**Directions**. Below is a listing. Output every line of it exactly.
#####
EC 5.6.2.5: RNA 5'-3' helicase

Class: Isomerases (EC 5.-.-.-) > Isomerases altering macromolecular conformation (EC 5.6.-.-) > Enzymes altering nucleic acid conformation (EC 5.6.2.-)
Reaction catalysed:
- n ATP + n H2O + wound RNA = n ADP + n phosphate + unwound RNA
Rhea reactions: ATP + H2O = ADP + phosphate + H(+) (RHEA:13065)
Comments:
- RNA helicases, which participate in nearly all aspects of RNA metabolism, utilize the energy from ATP hydrolysis to unwind RNA.
- The engine core of helicases is usually made of a pair of RecA-like domains that form an NTP binding cleft at their interface.
- Changes in the chemical state of the NTP binding cleft (binding of the NTP or its hydrolysis products) alter the relative positions of the RecA-like domains and nucleic acid-binding domains, creating structural motions that disrupt the pairing of the nucleic acid, causing separation and unwinding.
- Most RNA helicases utilize a mechanism known as canonical duplex unwinding, in which the helicase binds to a single stranded region adjacent to the duplex and then translocates along the bound strand with defined directionality, displacing the complementary strand.
- Most of these helicases proceed 3' to 5' (type A polarity - cf. EC 5.6.2.6), but some proceed 5' to 3' (type B polarity), and some are able to catalyze unwinding in either direction.
- Most canonically operating helicases require substrates with single stranded regions in a defined orientation (polarity) with respect to the duplex.
- A different class of RNA helicases, EC 5.6.2.7, use a different mechanism and unwind short stretches of RNA with no translocation.
Cofactors recorded on its proteins: Mg(2+) (13), Zn(2+) (11)

Swiss-Prot proteins (29 in 19 organisms):
- Arabidopsis thaliana (Mouse-ear cress): UPF1 (Q9FJR0)
- Bacillus subtilis (strain 168): ylaK (O07635)
- Bos taurus (Bovine): MOV10 (Q0V8H6)
- Caenorhabditis elegans: smg-2 (O76512)
- Danio rerio (Zebrafish) (Brachydanio rerio): mov10b.1 (Q1LXK4), mov10b.2 (Q1LXK5), upf1 (F1RCY6)
- Dictyostelium discoideum (Social amoeba): upf1 (Q54I89)
- Drosophila melanogaster (Fruit fly): armi (Q6J5K9), Upf1 (Q9VYS3)
- Gallus gallus (Chicken): MOV10 (Q5ZKD7)
- Homo sapiens (Human): MOV10L1 (Q9BXT6), MOV10 (Q9HCE1), UPF1 (Q92900), IGHMBP2 (P38935)
- Mesocricetus auratus (Golden hamster): IGHMBP2 (Q60560)
- Mus musculus (Mouse): Mov10l1 (Q99MV5), Mov10 (P23249), Upf1 (Q9EPU0), Ighmbp2 (P40694)
- Mycobacterium tuberculosis (strain ATCC 25618 / H37Rv): phoH2 (O53443)
- Mycolicibacterium smegmatis (strain ATCC 700084 / mc(2)155) (Mycobacterium smegmatis): phoH2 (A0R2V5)
- Neurospora crassa (strain ATCC 24698 / 74-OR23-1A / CBS 708.71 / DSM 1257 / FGSC 987): prd-6 (Q9HEH1)
- Rattus norvegicus (Rat): Ighmbp2 (Q9EQN5)
- Saccharomyces cerevisiae (strain ATCC 204508 / S288c) (Baker's yeast): NAM7 (P30771)
- Schizosaccharomyces pombe (strain 972 / ATCC 24843) (Fission yeast): upf1 (Q09820), sen1 (Q92355)
- Takifugu rubripes (Japanese pufferfish) (Fugu rubripes): rent1 (Q98TR3)
- Thermobispora bispora (strain ATCC 19993 / DSM 43833 / CBS 139.67 / JCM 10125 / KCTC 9307 / NBRC 14880 / R51): phoH2 (D6Y851)
Candidate Homo sapiens genes, from OCR of the figure and alias matching: CCND2, KCNA3, IL2RB, RUNX3, LY9, ITGB7, SH3PXD2A, GIPR, NLRC3, LBH, ZAP70, GATA3, MORC4, PDGFB, FMNL3, CD9, CD247, TIGIT, LCK, SEMA4C, PZP

Caption: Blue circles (and links) denote tsTFs; red circles denote tsFXNGs; the color of a gene indicates its level of expression, with green denoting upregulation and red denoting downregulation. This tightly connected cluster of genes comprises the blood-specific TFs GATA3 and RUNX3 (circled in blue) and 11 genes with immune related function (circled in red). GATA3 has been previously linked to RUNX3 [] and implicated as a master regulator of the immune system [], required for the maintenance of T cells; consistent with this, the set of genes linked to GATA3 to is significantly enriched for the T cell receptor signaling pathway and the T cell receptor complex (Fisher’s exact test with Bonferroni correction p = .0001 and .01, respectively) with 8 of the top 10 most enriched functions for these genes relating to the immune system.
Paper: Sharing and Specificity of Co-expression Networks across 35 Human Tissues. Emma Pierson, et al. PLoS Comput Biol. 2015 May;11(5):e1004220. PMC4430528, Fig 5
Pathway figure: Sharing and Specificity of Co-expression Networks across 35 Human Tissues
#####
**Task response**.
EC 5.6.2.5: RNA 5'-3' helicase

Class: Isomerases (EC 5.-.-.-) > Isomerases altering macromolecular conformation (EC 5.6.-.-) > Enzymes altering nucleic acid conformation (EC 5.6.2.-)
Reaction catalysed:
- n ATP + n H2O + wound RNA = n ADP + n phosphate + unwound RNA
Rhea reactions: ATP + H2O = ADP + phosphate + H(+) (RHEA:13065)
Comments:
- RNA helicases, which participate in nearly all aspects of RNA metabolism, utilize the energy from ATP hydrolysis to unwind RNA.
- The engine core of helicases is usually made of a pair of RecA-like domains that form an NTP binding cleft at their interface.
- Changes in the chemical state of the NTP binding cleft (binding of the NTP or its hydrolysis products) alter the relative positions of the RecA-like domains and nucleic acid-binding domains, creating structural motions that disrupt the pairing of the nucleic acid, causing separation and unwinding.
- Most RNA helicases utilize a mechanism known as canonical duplex unwinding, in which the helicase binds to a single stranded region adjacent to the duplex and then translocates along the bound strand with defined directionality, displacing the complementary strand.
- Most of these helicases proceed 3' to 5' (type A polarity - cf. EC 5.6.2.6), but some proceed 5' to 3' (type B polarity), and some are able to catalyze unwinding in either direction.
- Most canonically operating helicases require substrates with single stranded regions in a defined orientation (polarity) with respect to the duplex.
- A different class of RNA helicases, EC 5.6.2.7, use a different mechanism and unwind short stretches of RNA with no translocation.
Cofactors recorded on its proteins: Mg(2+) (13), Zn(2+) (11)

Swiss-Prot proteins (29 in 19 organisms):
- Arabidopsis thaliana (Mouse-ear cress): UPF1 (Q9FJR0)
- Bacillus subtilis (strain 168): ylaK (O07635)
- Bos taurus (Bovine): MOV10 (Q0V8H6)
- Caenorhabditis elegans: smg-2 (O76512)
- Danio rerio (Zebrafish) (Brachydanio rerio): mov10b.1 (Q1LXK4), mov10b.2 (Q1LXK5), upf1 (F1RCY6)
- Dictyostelium discoideum (Social amoeba): upf1 (Q54I89)
- Drosophila melanogaster (Fruit fly): armi (Q6J5K9), Upf1 (Q9VYS3)
- Gallus gallus (Chicken): MOV10 (Q5ZKD7)
- Homo sapiens (Human): MOV10L1 (Q9BXT6), MOV10 (Q9HCE1), UPF1 (Q92900), IGHMBP2 (P38935)
- Mesocricetus auratus (Golden hamster): IGHMBP2 (Q60560)
- Mus musculus (Mouse): Mov10l1 (Q99MV5), Mov10 (P23249), Upf1 (Q9EPU0), Ighmbp2 (P40694)
- Mycobacterium tuberculosis (strain ATCC 25618 / H37Rv): phoH2 (O53443)
- Mycolicibacterium smegmatis (strain ATCC 700084 / mc(2)155) (Mycobacterium smegmatis): phoH2 (A0R2V5)
- Neurospora crassa (strain ATCC 24698 / 74-OR23-1A / CBS 708.71 / DSM 1257 / FGSC 987): prd-6 (Q9HEH1)
- Rattus norvegicus (Rat): Ighmbp2 (Q9EQN5)
- Saccharomyces cerevisiae (strain ATCC 204508 / S288c) (Baker's yeast): NAM7 (P30771)
- Schizosaccharomyces pombe (strain 972 / ATCC 24843) (Fission yeast): upf1 (Q09820), sen1 (Q92355)
- Takifugu rubripes (Japanese pufferfish) (Fugu rubripes): rent1 (Q98TR3)
- Thermobispora bispora (strain ATCC 19993 / DSM 43833 / CBS 139.67 / JCM 10125 / KCTC 9307 / NBRC 14880 / R51): phoH2 (D6Y851)
Candidate Homo sapiens genes, from OCR of the figure and alias matching: CCND2, KCNA3, IL2RB, RUNX3, LY9, ITGB7, SH3PXD2A, GIPR, NLRC3, LBH, ZAP70, GATA3, MORC4, PDGFB, FMNL3, CD9, CD247, TIGIT, LCK, SEMA4C, PZP

Caption: Blue circles (and links) denote tsTFs; red circles denote tsFXNGs; the color of a gene indicates its level of expression, with green denoting upregulation and red denoting downregulation. This tightly connected cluster of genes comprises the blood-specific TFs GATA3 and RUNX3 (circled in blue) and 11 genes with immune related function (circled in red). GATA3 has been previously linked to RUNX3 [] and implicated as a master regulator of the immune system [], required for the maintenance of T cells; consistent with this, the set of genes linked to GATA3 to is significantly enriched for the T cell receptor signaling pathway and the T cell receptor complex (Fisher’s exact test with Bonferroni correction p = .0001 and .01, respectively) with 8 of the top 10 most enriched functions for these genes relating to the immune system.
Paper: Sharing and Specificity of Co-expression Networks across 35 Human Tissues. Emma Pierson, et al. PLoS Comput Biol. 2015 May;11(5):e1004220. PMC4430528, Fig 5
Pathway figure: Sharing and Specificity of Co-expression Networks across 35 Human Tissues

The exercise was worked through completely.